Le Premier ministre espagnol Pedro Sánchez doit témoigner mardi dans l’enquête sur son épouse Begoña Gómez, au cœur d’un intense bras de fer politique et judiciaire qui fragilise depuis des semaines son gouvernement de coalition.
Convoqué comme témoin, le dirigeant socialiste doit être entendu à 11h00 (09h00 GMT) au Palais de la Moncloa, résidence officielle du Premier ministre, par le juge Juan Carlos Peinado, chargé de cette enquête pour corruption et trafic d’influence.
L’audience, que le magistrat veut filmer, sera la deuxième d’un premier ministre espagnol en exercice, après celle du conservateur Mariano Rajoy, entendu comme témoin lors d’un procès sur le financement illégal du Parti populaire (PP, droite) en 2017.
Mais cela pourrait être extrêmement rapide : Pedro Sánchez, convoqué sur le seul volet de l’affaire de « trafic d’influence », a le droit de ne pas répondre aux questions, puisque la loi espagnole autorise les citoyens à garder le silence quand une enquête concerne leur conjoint.
Le dirigeant socialiste, qui a toujours défendu l’intégrité de sa femme, a déclaré mercredi qu’il était prêt à témoigner, mais seulement par écrit, afin de « préserver » sa position, selon lui. Mais le juge Peinado a refusé cette demande et a maintenu sa convocation, en tant que mari de Begoña Gómez, malgré un appel du parquet.
– Le silence serait « mal vu » –
Begoña Gómez, qui dirige un master en gestion à l’Université Complutense de Madrid, est soupçonnée d’utiliser la position de son mari dans ses relations professionnelles, notamment avec Juan Carlos Barrabés, un homme d’affaires espagnol.
L’enquête contre elle a été ouverte après une plainte déposée par Manos limpias (« Mains propres »), un groupe proche de l’extrême droite, qui a affirmé s’appuyer sur des articles de presse. Une deuxième association, Hazte oír (« Faites-vous entendre »), ainsi que le parti d’extrême droite Vox, se sont depuis joints à l’affaire.
Auditionné à la mi-juillet par le juge Peinado, M. Barrabés, qui enseigne dans le cours de master dirigé par Mme Gómez, a admis l’avoir rencontrée cinq ou six fois à Moncloa, dont deux fois en présence de Pedro Sánchez.
L’entrepreneur, qui aurait reçu des lettres de recommandation de Mme Gómez pour des appels d’offres de plusieurs millions d’euros, a toutefois assuré que ces rencontres se limitaient à des questions sur l’innovation.

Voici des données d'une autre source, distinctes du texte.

PD-168077
Homo sapiens, Enrichr library LINCS L1000 Chem Pert Consensus Sigs

Set type: genes differentially expressed after treatment with a drug or compound
Resource: https://maayanlab.cloud/sigcom-lincs/#/Download

Up-regulated or higher (243):
IVL, PLK2, IDH3A, LYPD1, TDG, KCTD12, SLC39A1, TUBB4B, TSKU, TMPRSS11E, PEG10, CRCT1, PRPSAP1, HIPK3, TUBB2B, IKBKE, NCKAP1L, CCL4, B4GALT5, PON3, CTSW, PPA1, ATP11B, SPRR1B, HLA-DQB1,
CST7, LOXL1, CD70, COL6A1, RARRES1, GNLY, LAIR1, NNMT, MKNK1, NDUFA8, ADIPOQ, C1QA, LPL, IL13RA2, SLC2A5, DIP2A, G0S2, CAPZA1, FGFBP1, PGAM1, FLG, KLK13, ALDH3B1, ZNF22, SLC1A3,
TUBB3, DYNLL1, GPRC5B, XPNPEP1, SERPINB3, KRT1, LCP1, VNN1, MCTP1, TTN, UCHL1, GLS, VPS72, IFNAR2, ALDH3B2, SMCO4, NUP62, S100A2, IRF4, MRPS16, AQP9, DMBT1, MRPS7, KRT14, ALOX15B,
ALDH1A3, MZB1, NKG7, TWIST1, SPRR1A, CALM3, IPO13, TRIM29, RTN2, PTBP3, SERHL2, GTF3A, JADE1, PBX3, CDC123, RIN2, CSRP1, ZNF160, ACP6, IL1RAP, PMEPA1, COX7A2, S100A7, ATP8B1, FANCL,
SLC5A6, RNASE3, DPYD, FGR, TAGLN2, MARCO, MCL1, RALGDS, TREM1, PRDX1, SIRT3, SORL1, WWC1, PPL, CTNND1, PELI1, LY6D, ZNF721, TLR2, COL5A2, CD40, CCL18, S100A8, MMP7, TLR4,
PLIN1, SERPINB4, ADGRL2, TMEM165, TFAP2C, CHEK1, IGFBP4, HNRNPH1, OPHN1, KIF20A, QKI, MTF2, NDRG4, DYSF, KRT17, ARHGDIB, SNX7, STEAP3, ADAM10, ANAPC5, MRPL9, BCAT1, PI3, KRT16, KMO,
SPRR2B, TPX2, SNX10, UBE4A, VSIG4, SUSD4, CDC42SE1, PGD, DNMT3B, ARPC3, EFNA5, SEMA3A, PAX6, PDLIM1, DCTN3, PLS3, SYNGR2, SPRR3, TK1, RUFY2, KRT5, FABP5, ENO1, ADA, MYD88,
DHDDS, SGPL1, DNAJA1, GRWD1, DEPP1, GALNT14, EFEMP1, S100A9, PPP2R5E, ADARB1, IGLL1, CCL17, CSF1R, FSD1, CILP, FBXW12, PLIN3, PIP, ITGAV, EIF5, TPST2, GOT2, IL1RN, SIX2, TM4SF1,
ANP32A, PXDN, PFKP, SKP1, DMXL2, STAB1, CHI3L1, GDI2, CTSG, MAGEA4, PAICS, TCF4, KCTD20, CLEC2B, SNRPA1, ZNF665, TNFAIP2, SHB, STAT3, CDA, IL1R2, JPT1, SMAD1, BIRC5, ACSL1,
HOPX, CCNB1, SLPI, FBN2, PRR11, SRSF1, ITGAM, DEFB1, APMAP, SCEL, LIMCH1, AMOTL2, ALOX5AP, LYPD3, AUTS2, CFD, ZNF611, ACTA1

Down-regulated or lower (249):
A2M, ABAT, ABCB6, ABCC4, ABHD3, ACKR3, ACOT13, ACOX2, ACVR1, ADIRF, AGPAT1, AGTR1, AHSG, AK4, AKR1C1, AKR1C2, AKR1C3, AKR7A2, AKR7A3, ALB, ALDH6A1, AMBP, ANKRD11, ANPEP, AOC1,
APOA1, APOA2, APOM, AQP1, ASRGL1, ATF3, ATP6V0B, BAD, BEX1, BEX4, BRD2, BRD4, BTG2, CA2, CD69, CDH1, CDKN1B, CELSR2, CHN2, CKB, CLIC4, CLIC5, COL14A1, COL15A1, COL18A1,
CPVL, CRISP3, CXCL14, CXCL3, CXCL8, CYBA, CYTIP, DAXX, DDIT4, DKK3, DLK1, DNAJB9, DNAJC12, DSP, DUSP3, ECI2, EGR1, EGR3, EHF, EMP3, ENPP1, EPCAM, EPHA3, EPHX2, ESRP1,
ETNK1, ETS2, F2RL1, FABP1, FAXDC2, FGFR3, FGL2, FKBP1B, FMO5, FOLR1, FOXF1, FRZB, FTH1, FZD5, GAS6, GDF15, GMPR, GPC3, GPR137B, GPRASP1, GREB1, GREM1, GRIA2, GSTA1, GULP1,
HBB, HBZ, HEPH, HERPUD1, HGD, HHEX, HLA-B, HMGCS2, HMOX1, HSD11B2, IER5, IGFBP2, IGFBP5, IGFBP6, IL6, IL6R, INSIG1, IRF9, ISG20, ITGA6, ITM2C, JUN, JUNB, JUND, KDM5D,
KLF2, KRAS, KRT19, KRT8, LEFTY1, LGR5, LMO2, LRRC31, LTBP3, LTBP4, LTF, MAP7, MAPK1IP1L, MAPKAPK5, MAST2, MAST4, MATN2, MDK, MFAP5, MFHAS1, MSMB, MSX1, MTMR11, MYO1D, NDRG2,
NFIL3, NPDC1, NQO1, NR4A1, NRGN, NT5E, NUPR1, ODC1, OLFM4, P4HA2, PABPC4, PAH, PBLD, PCK2, PCP4, PCSK1, PDE9A, PDGFC, PDZRN3, PEG3, PENK, PHLDA2, PID1, PIR, PLAT,
PLEKHF2, PLPP1, PLPP3, PPP1R13B, PRKCSH, PTK2, PTP4A1, PTPRN2, QPCT, QPRT, RAMP1, RAP1GAP2, RASA4, RGS10, RHOC, RNASE6, RPS4Y1, RYBP, S100P, SATB2, SCG5, SCGB1D2, SCUBE2, SELENBP1, SELENOP,
SERPINA1, SERPINA3, SERPINA5, SERPINE2, SH3BGRL, SIDT1, SIK1, SLC17A3, SLC19A2, SLC35D1, SLC39A14, SLC3A2, SLC44A4, SLC47A1, SLC4A4, SLC7A11, SNAI2, SORBS2, SORD, SOX17, SPATA2L, SPINK1, SRPX, SUCLG2, SYT1,
TBC1D9, TCF21, TFF1, TFF3, TGFB1I1, TMEM131, TMEM158, TMEM176B, TMEM255A, TMEM38B, TMT1A, TNFAIP6, TNFRSF21, TOX, TOX3, TRIB2, TRPM4, TSPAN8, TSPYL5, TST, VCAM1, WDR13, WTAP, XK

Egalement convoquée par Juan Carlos Peinado, un magistrat de 69 ans dont plusieurs enquêtes ont déjà fait polémique, Mme Gómez avait choisi de garder le silence, son avocat Antonio Camacho assurant que cette procédure n’avait « aucune raison d’exister ».
Pedro Sanchez fera-t-il le même choix ? « Politiquement, cela pourrait être mal vu », a déclaré à l’AFP Bernardo del Rosal, professeur de droit pénal à l’université d’Alicante. « Ne pas répondre au juge, ou répondre par écrit, pourrait donner l’impression qu’il est arrogant ».

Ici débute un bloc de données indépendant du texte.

Organism: Homo sapiens
Source: Enrichr library LINCS L1000 Chem Pert Consensus Sigs
Set type: genes differentially expressed after treatment with a drug or compound
Resource: https://maayanlab.cloud/sigcom-lincs/#/Download

Up-regulated or higher (249):
ACAT2, ACKR3, ADD3, ADH5, ADIRF, AGPAT1, AGT, AHCY, AK4, AKIRIN1, ALDH5A1, ALDOA, ALDOB, ALDOC, ALPL, ANP32E, ANXA6, AP1S1, APOA1, APOC2, AREG, ARID5B, ASCL1, ASRGL1, ATP5F1C,
B3GALNT1, BAG2, BAMBI, BBOX1, BEX1, BPHL, CA2, CASP2, CCK, CD59, CDC42, CDH1, CDH2, CDT1, CFD, CFH, CFI, CHEK2, CHL1, CLDN7, CNR1, COL9A3, COX7B, CRABP2, CRIP1,
CRIP2, CRK, CRYL1, CSPG5, CST3, CSTB, CTNNB1, CXADR, CXCL8, CYBA, CYCS, CYP2J2, CYP4B1, DAXX, DDAH2, DDIT4, DHTKD1, DIRAS3, DLGAP5, DNAJB9, DOK5, DPEP1, DRC9, E2F2, ECI2,
EFHD1, EIF2S3, EIF5A, ELOVL2, EMP2, ENPEP, EPCAM, ERF, ETNPPL, EYA2, FABP1, FABP7, FAM162A, FGFR3, FKBP14, FKBP5, GALNT3, GATM, GCA, GJA1, GLDC, GLUD2, GLUL, GMDS, GNG5,
GPER1, GPM6A, GPM6B, GRIA2, HACD3, HILPDA, HMGA1, HMGN1, HMGN5, HNRNPL, HSBP1, ID4, IDH2, IFI27, IFI6, IFIT1, IFIT3, IFITM1, IFITM2, IFITM3, IFT25, IGFBP2, IGFBP5, IL17RB, IQCK,
ISG15, JPT1, KCNJ15, KHDRBS3, KIF5C, KIFC1, KRT19, KRT8, LAMP3, LASP1, LMBRD1, LMNB1, LMO2, LRRC17, LSM2, LSM3, LSM5, MAFB, MAGT1, MAL, MAPK13, MAPT, MDK, ME2, METRN,
METTL5, MGAM, MGP, MMD, MMP10, MSMO1, MSX1, MT1F, MT1M, MX1, NEBL, NGRN, NMI, NREP, NRN1, OAS3, OLFM1, OSTF1, P4HA1, PFKL, PGAM1, PGK1, PHF11, PITPNC1, PITX1,
PJA2, PLA2G2A, PLEKHB1, PLGRKT, PLIN2, PLK1, PLP1, PLSCR1, PODXL, POLE2, PPP1R3C, PRR7, PSAT1, PSIP1, PTX3, RAB25, RANBP9, RBBP4, RETN, RGS5, RIDA, RNASET2, RNF167, RNF5, RPA3,
RPS5, SCD, SCML1, SDC2, SELENOP, SELENOT, SELENOW, SERPINA3, SERPINB1, SERPINH1, SH3YL1, SIRT5, SLC1A1, SLC39A4, SLC6A1, SLC6A14, SORD, SOX17, SPARCL1, SPINT2, SSR1, SSR3, SST, SSX2IP, STC1,
STEAP1, SUMO3, SYK, TDP1, TF, TFDP1, TFPI, TIMP4, TMEM14B, TMEM38B, TMEM47, TMOD1, TMT1A, TNFAIP6, TSPAN8, TUBB, TUBB2A, TXN, UBE2E1, UBE2G2, UCHL1, WFDC2, XRCC5, ZIC1

Down-regulated or lower (245):
A2M, ABCC5, ABCG1, ACADVL, ACSL1, ACTN4, ADARB1, AKAP13, AKR1B1, AMIGO2, AMOTL2, ANKRD36, AOPEP, APOD, ARG2, ARHGAP25, ARNT2, ATP2A3, ATP8A1, AVPI1, BCAR3, BEX3, BGN, BICC1, BLNK,
BMP2K, BPIFA1, BTBD3, C1QA, C2CD2, C2CD5, C7, CADM1, CAPN2, CASD1, CASP10, CASP3, CCL19, CCN1, CCN2, CCNB1, CD19, CD40, CD44, CD55, CD63, CD84, CDC42EP3, CHGB, CKM,
COL10A1, COL16A1, COMP, COQ8A, CPB1, CREB3L2, CRISP3, CTSA, CTSB, CTSK, CUX1, CXCL13, CYP1B1, CYTL1, DDX3Y, DEGS1, DENND1B, DES, DLC1, DLX2, DNAJA3, DOCK10, DPYSL3, DSC3, DYNC1LI2,
EGR2, EHD2, EIF1AY, ENG, ENTPD4, EPB41L4B, EPHA3, ESF1, EXPH5, EXT1, FBLN1, FBN2, FEZ1, GATA2, GEM, GLS, GNAI1, GNG11, GOLGA8A, GOLM1, GPNMB, HERC2, HLA-DQA1, HSPG2, IKBKE,
IKZF1, INHBA, IRS2, JAG1, JAM3, JCHAIN, KAZN, KCNS3, KDM5D, KRT14, KRT16, KRT17, L1CAM, LAMB1, LEF1, MAF, MAGEA12, MAGEA3, MAGEA4, MAGEA6, MAP4K5, MB, MCOLN1, MEIS2, MEST,
MET, MFAP5, MGLL, MICAL1, MICAL2, MICAL3, MICALL1, MID1, MLPH, MLXIP, MMP1, MMP2, MMP7, MOXD1, MPRIP, MRPS2, MSMB, MTCL1, MUC5B, MXRA7, MYC, MYLK, MZB1, NBPF10, NFATC3,
NIT1, NNMT, NOP56, NOTCH2, NR3C1, NUAK1, NXN, OSBPL10, P3H2, PAFAH1B1, PCNA, PCP4, PDGFC, PEG10, PHACTR2, PIEZO1, PIK3C2B, PIK3CD, PIKFYVE, PKD2, PKP1, PLA2G7, PLCB4, PLEKHA5, PLK2,
PLXNB2, PLXND1, PMM2, PMP22, POU2AF1, PXDN, RAB11FIP2, RAB8A, RBPMS, REXO2, RGS1, RIN2, RPL10, RPRD2, RPS4Y1, RRBP1, RTN2, S100A8, SCAF4, SECISBP2L, SEMA3C, SEMA6A, SERPINE2, SERTAD2, SFRP1,
SGK1, SHB, SIGLEC1, SIK1, SIRT3, SLC16A6, SLC26A2, SLC35D1, SLCO3A1, SLIT2, SMAD1, SNAI2, SOAT1, SPOCK1, SPP1, SQSTM1, ST6GALNAC5, STAB1, STAP1, STK10, STUB1, TAGLN, TAX1BP3, TBL1X, TCTA,
TENT4A, TFAP2C, TGFB1I1, TGFBI, TGM2, TIMM9, TIMP1, TIMP3, TLE4, TMEM158, TRAF5, TRIB3, TRIM29, TTC19, TTN, TWIST1, VAMP1, XYLT1, ZNF331, ZZEF1

Gene list: Voglibose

– « Agonie irréversible » –
Lors de l’ouverture de l’enquête fin avril, le chef du gouvernement espagnol avait créé la surprise en suspendant ses activités pendant cinq jours et en affirmant qu’il envisageait de démissionner – une menace qu’il n’a finalement pas mise à exécution.
Depuis, il dénonce une « stratégie de harcèlement » émanant de « médias fortement à droite » et soutenue, selon lui, par des partis d’opposition, à commencer par Vox.
Ce parti, qui a obtenu le statut d' »accusation spéciale » dans cette affaire, ce qui lui permet d’avoir accès aux actes d’enquête, a en effet été le premier à demander la convocation de M. Sánchez. Il sera présent mardi, par l’intermédiaire de son avocat, à l’audience du dirigeant socialiste.
L’occasion d’accroître une nouvelle fois les critiques à l’encontre du Premier ministre, fragilisé par cette affaire mais aussi par l’absence de majorité stable au Parlement, l’exécutif dépendant du soutien de divers partis régionaux, notamment indépendantistes, qui s’opposent souvent à lui.
L' »agonie » de l’exécutif est « irréversible », a affirmé lundi le numéro deux du PP, Cuca Gamarra, déplorant dans un communiqué que le gouvernement ait « plus de dossiers de corruption en attente devant les tribunaux que de lois votées au Congrès ».
Dans ce contexte, Pedro Sánchez « n’a qu’une seule issue : partir et convoquer des élections », a-t-elle insisté.